It's the middle of March, which means it's almost spring, although it's -10 and we just got another delivery of snow.
This winter has gone by so fast - really truly - faster I think than any other winter. I remember the past few winters were drawn-out and unending, depressingly so, but this time 'round I can hardly believe April is only a few moons away. I have much to look forward to the next few weeks: I've got a whole lot on the go right now and I can't wait to see how it all unfolds this year.
So, it's official. I have ceased to remove myself from my twirling mind; the to-and-fro that comes in waves, whispering one thing and then shouting the next, both entirely opposite pieces of advice.
I spoke to counsellors and psychologists in my late teens and early twenties, back when my anxiety was so overbearing that the world around me was as dark and hazy as anything you've ever seen; back when I couldn't seem to make a decision any better than I can now, in some ways, I suppose.
Thankfully, a handful of years later, I'm more confident in my steps than I've ever been, although there's a thing or two that always pulls me backward. I'm going to speak to another psychotherapist this Friday and I am so thrilled about it. Friday can't come soon enough, in fact. I'm nervous though, too, and mostly just hopeful that he'll be able to help me find clarity in all of the spaghetti of questions I have about life, love, moving on, and moving forward.

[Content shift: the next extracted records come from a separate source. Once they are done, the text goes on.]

Organism: Methanospirillum hungatei JF-1 (strain ATCC 27890 / DSM 864 / NBRC 100397 / JF-1)

Member: Probable cyclic pyranopterin monophosphate synthase, gene moaC (Mhun_2278), UniProt Q2FT56, EC 4.6.1.17
  (8S)-3',8-cyclo-7,8-dihydroguanosine 5'-triphosphate = cyclic pyranopterin phosphate + diphosphate [RHEA:49580]
  Function: Catalyzes the conversion of (8S)-3',8-cyclo-7,8-dihydroguanosine 5'-triphosphate to cyclic pyranopterin monophosphate (cPMP).
  Evidence for the pathway: by sequence model

Pathway: molybdopterin biosynthesis (cofactor biosynthesis) in Methanospirillum hungatei JF-1 (strain ATCC 27890 / DSM 864 / NBRC 100397 / JF-1).
MNXR195753: S-adenosyl-L-methionine:2-methylpropanal-oxime O-methyltransferase

Reaction: S-adenosyl-L-homocysteine + (1E)-2-methylpropanal O-methyloxime + H(+) = S-adenosyl-L-methionine + (E)-2-methylpropanal oxime
Mass and charge balanced.
EC numbers: 2.1.1.91 (isobutyraldoxime O-methyltransferase)

The same reaction in each source database:
- KEGG R04169 (S-adenosyl-L-methionine:2-methylpropanal-oxime O-methyltransferase): S-Adenosyl-L-methionine + (E)-2-Methylpropanal oxime <=> S-Adenosyl-L-homocysteine + 2-Methylpropanal O-methyloxime
- ModelSEED rxn02910 (S-Adenosyl-L-methionine:2-methylpropanal-oxime O-methyltransferase; R04169): S-Adenosyl-L-methionine + Isobutyraldehyde oxime = S-Adenosyl-homocysteine + H+ + 2-Methylpropanal O-methyloxime
PMT5 (SGD:S000002251)
GO-CAM causal activity model. Organism: Saccharomyces cerevisiae S288C.

Annotated activities:
- PMT5 has dolichyl-phosphate-mannose-protein mannosyltransferase activity [PMID 8923743]
- PMT5 acts in protein O-linked glycosylation via mannose [PMID 8923743]
Other statements:
- PMT5 (located in endoplasmic reticulum) [PMID 26928762]
- PMT5 (part of dolichyl-phosphate-mannose-protein mannosyltransferase Pmt5p-Pmt2p dimer complex) [PMID 12551906]
- PMT5 (part of dolichyl-phosphate-mannose-protein mannosyltransferase Pmt5p-Pmt3p dimer complex) [PMID 12551906]
- [NOG protein co-treated with entinostat co-treated with dorsomorphin co-treated with 4-(5-benzo(1,3)dioxol-5-yl-4-pyridin-2-yl-1H-imidazol-2-yl)benzamide] results in increased expression of JARID2 mRNA (PMID 27188386)
- [NOG protein co-treated with belinostat co-treated with dorsomorphin co-treated with 4-(5-benzo(1,3)dioxol-5-yl-4-pyridin-2-yl-1H-imidazol-2-yl)benzamide] results in increased expression of JAZF1 mRNA (PMID 27188386)
- [NOG protein co-treated with entinostat co-treated with dorsomorphin co-treated with 4-(5-benzo(1,3)dioxol-5-yl-4-pyridin-2-yl-1H-imidazol-2-yl)benzamide] results in increased expression of JAZF1 mRNA (PMID 27188386)
- [NOG protein co-treated with mercuric bromide co-treated with dorsomorphin co-treated with 4-(5-benzo(1,3)dioxol-5-yl-4-pyridin-2-yl-1H-imidazol-2-yl)benzamide] results in decreased expression of JAZF1 mRNA (PMID 27188386)
- [NOG protein co-treated with Panobinostat co-treated with dorsomorphin co-treated with 4-(5-benzo(1,3)dioxol-5-yl-4-pyridin-2-yl-1H-imidazol-2-yl)benzamide] results in increased expression of JAZF1 mRNA (PMID 27188386)
- [NOG protein co-treated with p-Chloromercuribenzoic Acid co-treated with dorsomorphin co-treated with 4-(5-benzo(1,3)dioxol-5-yl-4-pyridin-2-yl-1H-imidazol-2-yl)benzamide] results in decreased expression of JAZF1 mRNA (PMID 27188386)
- [NOG protein co-treated with Valproic Acid co-treated with dorsomorphin co-treated with 4-(5-benzo(1,3)dioxol-5-yl-4-pyridin-2-yl-1H-imidazol-2-yl)benzamide] results in increased expression of JAZF1 mRNA (PMID 27188386)
- [NOG protein co-treated with Vorinostat co-treated with dorsomorphin co-treated with 4-(5-benzo(1,3)dioxol-5-yl-4-pyridin-2-yl-1H-imidazol-2-yl)benzamide] results in increased expression of JAZF1 mRNA (PMID 27188386)
- [NOG protein co-treated with entinostat co-treated with dorsomorphin co-treated with 4-(5-benzo(1,3)dioxol-5-yl-4-pyridin-2-yl-1H-imidazol-2-yl)benzamide] results in increased expression of JCAD mRNA (PMID 27188386)
- [NOG protein co-treated with Panobinostat co-treated with dorsomorphin co-treated with 4-(5-benzo(1,3)dioxol-5-yl-4-pyridin-2-yl-1H-imidazol-2-yl)benzamide] results in increased expression of JCAD mRNA (PMID 27188386)
- [NOG protein co-treated with trichostatin A co-treated with dorsomorphin co-treated with 4-(5-benzo(1,3)dioxol-5-yl-4-pyridin-2-yl-1H-imidazol-2-yl)benzamide] results in increased expression of JCAD mRNA (PMID 27188386)
- [NOG protein co-treated with Valproic Acid co-treated with dorsomorphin co-treated with 4-(5-benzo(1,3)dioxol-5-yl-4-pyridin-2-yl-1H-imidazol-2-yl)benzamide] results in increased expression of JCAD mRNA (PMID 27188386)
- [NOG protein co-treated with Vorinostat co-treated with dorsomorphin co-treated with 4-(5-benzo(1,3)dioxol-5-yl-4-pyridin-2-yl-1H-imidazol-2-yl)benzamide] results in increased expression of JCAD mRNA (PMID 27188386)
- [NOG protein co-treated with entinostat co-treated with dorsomorphin co-treated with 4-(5-benzo(1,3)dioxol-5-yl-4-pyridin-2-yl-1H-imidazol-2-yl)benzamide] results in increased expression of JDP2 mRNA (PMID 27188386)
- [NOG protein co-treated with Panobinostat co-treated with dorsomorphin co-treated with 4-(5-benzo(1,3)dioxol-5-yl-4-pyridin-2-yl-1H-imidazol-2-yl)benzamide] results in increased expression of JDP2 mRNA (PMID 27188386)
- [NOG protein co-treated with p-Chloromercuribenzoic Acid co-treated with dorsomorphin co-treated with 4-(5-benzo(1,3)dioxol-5-yl-4-pyridin-2-yl-1H-imidazol-2-yl)benzamide] results in increased expression of JDP2 mRNA (PMID 27188386)
- [NOG protein co-treated with Valproic Acid co-treated with dorsomorphin co-treated with 4-(5-benzo(1,3)dioxol-5-yl-4-pyridin-2-yl-1H-imidazol-2-yl)benzamide] results in increased expression of JDP2 mRNA (PMID 27188386)
Reaction: 3-oxo-(9Z,12Z,15Z)-octadecatrienoyl-CoA + CoA = (7Z,10Z,13Z)-hexadecatrienoyl-CoA + acetyl-CoA
Not balanced or not checked.
Compounds:
- 3-oxo-(9Z,12Z,15Z)-octadecatrienoyl-CoA (MNXM1091898; biggM:3ood91215coa)
- CoA (MNXM727276; chebi:57287), C21H32N7O16P3S, charge -4, SMILES CC(C)(COP(=O)([O-])OP(=O)([O-])OC[C@H]1O[C@@H](N2C=NC3=C2N=CN=C3N)[C@H](O)[C@@H]1OP(=O)([O-])[O-])[C@@H](O)C(=O)NCCC(=O)NCCS
- (7Z,10Z,13Z)-hexadecatrienoyl-CoA (MNXM1093123; biggM:hd71013coa)
- acetyl-CoA (MNXM1104266; chebi:57288), C23H34N7O17P3S, charge -4, SMILES CC(=O)SCCNC(=O)CCNC(=O)[C@H](O)C(C)(C)COP(=O)([O-])OP(=O)([O-])OC[C@H]1O[C@@H](N2C=NC3=C2N=CN=C3N)[C@H](O)[C@@H]1OP(=O)([O-])[O-]

The same reaction in each source database:
- BiGG: Acetyl-CoA + (7Z,10Z,13Z)-hexadecatrienoyl-CoA = Coenzyme A + 3-oxo-(9Z,12Z,15Z)-octadecatrienoyl-CoA

Names: Beta-ketoacyl CoA thiolase (18:3 3-oxo-(9Z,12Z,15Z))

Source identifiers: BiGG KAT183_3OXO9Z12Z15Z_m
MetaNetX MNXR159052
Pathway figure: Illustration of Warburg effect in cancer cells
Paper: Targeting Tumor Metabolism for Cancer Treatment: Is Pyruvate Dehydrogenase Kinases (PDKs) a Viable Anticancer Target?. Wen Zhang, et al. Int J Biol Sci. 2015;11(12):1390-1400. PMC4671996, F2
Possible Homo sapiens genes, matched automatically to the figure's text: LDHA, PDC, FH

Caption: Illustration of Warburg effect in cancer cells. The figure manifests the prominent aspects of Warburg effect in cancer cell, including glycolysis, lactate fermentation, TCA cycle, pentose pyruvate pathway, glutamine metabolism, and use of TCA cycle intermediates to synthesize lipids, amino acid and nucleotides. Pivotal metabolic pathways are shown in yellow boxes and the enzymes controlling key steps in glycolysis are labeled in red. Abbreviations: GLUTs: glucose transporters; MCT: monocarboxylate transporter; PDC: pyruvate dehydrogenase complex; PDKs: pyruvate dehydrogenase kinases; LDHA: lactate dehydrogenase A; HIF1: hypoxia inducible factor 1, IDH: isocitrate dehydrogenase; SDH: succinate dehydrogenase, FH: fumarate hydratase.
SLC35E4 (Homo sapiens): relations recorded in Comparative Toxicogenomics Database
This database curates links between chemicals and genes. Its gene-to-gene pairs are inferred by rule, often only because both genes are linked to the same chemical, so the cited papers may not show a direct effect.

SLC35E4 has its expression controlled by INS [PMID 28628672].
SLC35E4 is affected by 2,3,7,8-tetrachlorodibenzodioxine [PMID 29704546]; 3-isobutyl-1-methyl-7H-xanthine [PMID 28628672]; 4,4'-sulfonyldiphenol [PMID 28628672]; CH-223191 [PMID 29704546]; Lactic Acid [PMID 30851411]; N-Nitrosopyrrolidine [PMID 32234424]; aristolochic acid A [PMID 33212167]; benzo[a]pyrene [PMID 27901495, 32234424]; bisphenol A [PMID 28628672]; bisphenol F [PMID 28628672]; cisplatin [PMID 19561079]; copper(II) sulfate [PMID 19549813]; dexamethasone [PMID 28628672]; diazinon [PMID 22964155]; dimethyl sulfoxide [PMID 24834073]; dioxygen [PMID 26516004]; doxorubicin [PMID 29803840]; entinostat [PMID 27188386]; ethyl methanesulfonate [PMID 23649840]; indometacin [PMID 28628672]; lead(0) [PMID 28903495]; methyl methanesulfonate [PMID 23649840, 26011545]; paracetamol [PMID 26690555, 29067470, 33387578]; triclosan [PMID 30510588]; urethane [PMID 28818685].
SLC35E4 is affected by valproic acid [PMID 21427059, 23179753, 25979313, 29154799].
E platinum
Homo sapiens, Comparative Toxicogenomics Database, MeSH C572014

E platinum results in decreased phosphorylation of protein:
- MAPK1, MAPK3, MTOR (PMID 22322152)

E platinum results in increased expression of protein:
- BECN1, MAP1LC3B (PMID 22322152)

E platinum results in increased metabolism of protein:
- MAP1LC3B (PMID 22322152)

Interactions in context:
- 3-methyladenine inhibits the reaction [E platinum results in increased expression of BECN1 protein] (PMID 22322152)
- 3-methyladenine inhibits the reaction [E platinum results in increased expression of MAP1LC3B protein] (PMID 22322152)
- 3-methyladenine inhibits the reaction [E platinum results in increased metabolism of MAP1LC3B protein] (PMID 22322152)
Candidate Homo sapiens genes, from OCR of the figure and alias matching: FGD1, TNFSF14, BBS9, NGLY1, FBN1

Caption: A. A schematic of the hexosamine biosynthetic pathway that converts the glycolysis intermediate fructose-6-phosphate (Fru-6-P) to UDP-GlcNAc showing the addition of nitrogen into the pathway from the amide side-chain of Gln. UDP-GlcNAc goes on to generate UDP-GalNAc and CMP-Neu5Ac so that the aminosugars GlcNAc (blue square), GalNAc (yellow square), or Neu5Ac (purple diamond) in glycoconjugates will have an additional +1 dalton to their mass if amide-15N-Gln is used as the nitrogen donor. Glc, glucose; GlcN, glucosamine. B. Schematic of the IDAWG in vivo cell culture labeling strategy for comparative glycomics. Amide-15N-Gln or Gln is added to the media to label cultured cells. Upon harvesting cells can be combined, then N-linked and O-linked glycans isolated from digested proteins for permethylation and tandem mass spectrometry analysis.
Paper: IDAWG: Metabolic incorporation of stable isotope labels for quantitative glycomics of cultured cells. Ron Orlando, et al. J Proteome Res. ;8(8):3816-3823. PMC4141490, F1
Pathway figure: IDAWG: Metabolic incorporation of stable isotope labels for quantitative glycomics of cultured cells
# Cyclobutadipyrimidine
KEGG compound C03103
Also called: Cyclobutadipyrimidine (in DNA)

## Reactions
Cyclobutadipyrimidine <=> 2 Pyrimidine 5'-deoxynucleotide (R00034, EC 4.1.99.3)

## Comment
Generic compound in reaction hierarchy
Thymine dimer, cytosine dimer or thymine-cytosine heterodimer

## Cross-references
PubChem: 5999
ChEBI: 18326 38923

I'm the kind of person who needs to express how I feel by talking about stuff with people I trust. I am terrible at holding things in when something is bothering me, and this is why counselling is so helpful for me. I think everybody should invest in a few sessions with a therapist at least once in their life, during a time when they need answers, someone to bounce their thoughts off of, or to get another perspective.
For now I am writing down all of the things I am grateful for and I can't tell you why I haven't done it more often.